The remaining opinions in Cherokee Nation underscore this message. Justice Johnson, concurring, rejected the moniker “foreign state.” 5 Pet., at 27. But he also thought it “very clear that the [C]onstitution neither speaks of ” Tribes “as [S]tates or foreign states, but as just what they were, Indian [T]ribes; an anomaly unknown to the books.” Ibid. Justice Baldwin, also concurring, rejected the idea that Tribes were “states, foreign or domestic.” Id., at 43 (emphasis added). And Justice Thompson, joined by Justice Story, dissented on the grounds that he thought the Cherokee had a chiefly “foreign character,” all things considered. Id., at 55. All told, this Court split sharply as to the best way to characterize the legal status of Tribes in relation to the United States. But if there is one thing all Members of the Court could have agreed on, perhaps it would be this: Neither the term “foreign government” nor the term “domestic government” adequately captures the Tribes’ unique legal and political status.

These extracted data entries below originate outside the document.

Protein modification > cysteine disulfide formation > endoplasmic reticulum > protein disulfide isomerase (PDI-S)
Aquilegia oxysepala, MapMan bin assignment (PLAZA 5.0)

Identifier: 18.12.1.6
Parent terms: is a Protein modification > cysteine disulfide formation > endoplasmic reticulum

Genes assigned to this bin (1):
- Aqoxy2G02802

This Court’s later decisions only give further reason to doubt that Tribes are clearly “domestic government[s].” No less than this Court’s first case analyzing tribal sovereign immunity, Parks v. Ross, rested on the view that each Tribe remains in many respects” (but not all) “a foreign and independent nation.” 11 How., at 374 (emphasis added); see Wood 1640 (describing Parks as “the first case of record involving tribal immunity”). That language not only weighs against treating Tribes as domestic governments. It does so in precisely the context at issue here—sovereign immunity. If we can assume that Congress “is aware of this Court’s relevant precedents,” the notion that the Bankruptcy Code abrogates tribal sovereign immunity is sunk. Ysleta del Sur Pueblo v. Texas, 596 U. S. ___, ___ (2022) (slip op., at 13). That seems like an especially safe assumption here, given that Congress adopted its most recent version of §106 after this Court—twice—held that the provision failed our clear-statement rule as to other sovereigns. See United States v. Nordic Village, Inc., 503 U.S. 30, 33–39 (1992); Hoffman v. Connecticut Dept. of Income Maintenance, 492 U.S. 96, 98–104 (1989) (plurality opinion). That the respondent in this case nowhere discussed Parks in his briefing (and had nothing to say about it at argument, see Tr. of Oral Arg. 43) speaks volumes.

Of course, respondent has bigger problems than just the words this Court has used. He must contend with the reality of this Court’s Indian-law jurisprudence, which in practice has consistently treated Tribes as a “constitutional hybrid, resembling [S]tates in certain respects and foreign nations in others.” Price 670–671; see generally G. Ablavsky, Sovereign Metaphors in Indian Law, 80 Mont. L. Rev. 11 (2019). For example, while Congress has certain legislative authority over tribal lands, the Tribes themselves need not abide by the Bill of Rights or the Fourteenth Amendment. See Oliphant v. Suquamish Tribe, 435 U.S. 191, 194, n. 3 (1978) (citing Talton v. Mayes, 163 U.S. 376 (1896)). Instead, they are governed by unique regimes of civil and criminal jurisdiction involving overlapping “federal, tribal, and state authorities” unlike those employed anywhere else. Oklahoma v. Castro-Huerta, 597 U. S. ___, ___, and n. 3 (2022) (Gorsuch, J., dissenting) (slip op., at 15, and n. 3). And their unique character makes their brand of sovereign immunity “not congruent” with the immunity other sovereigns enjoy. Three Affiliated Tribes, 476 U. S., at 890.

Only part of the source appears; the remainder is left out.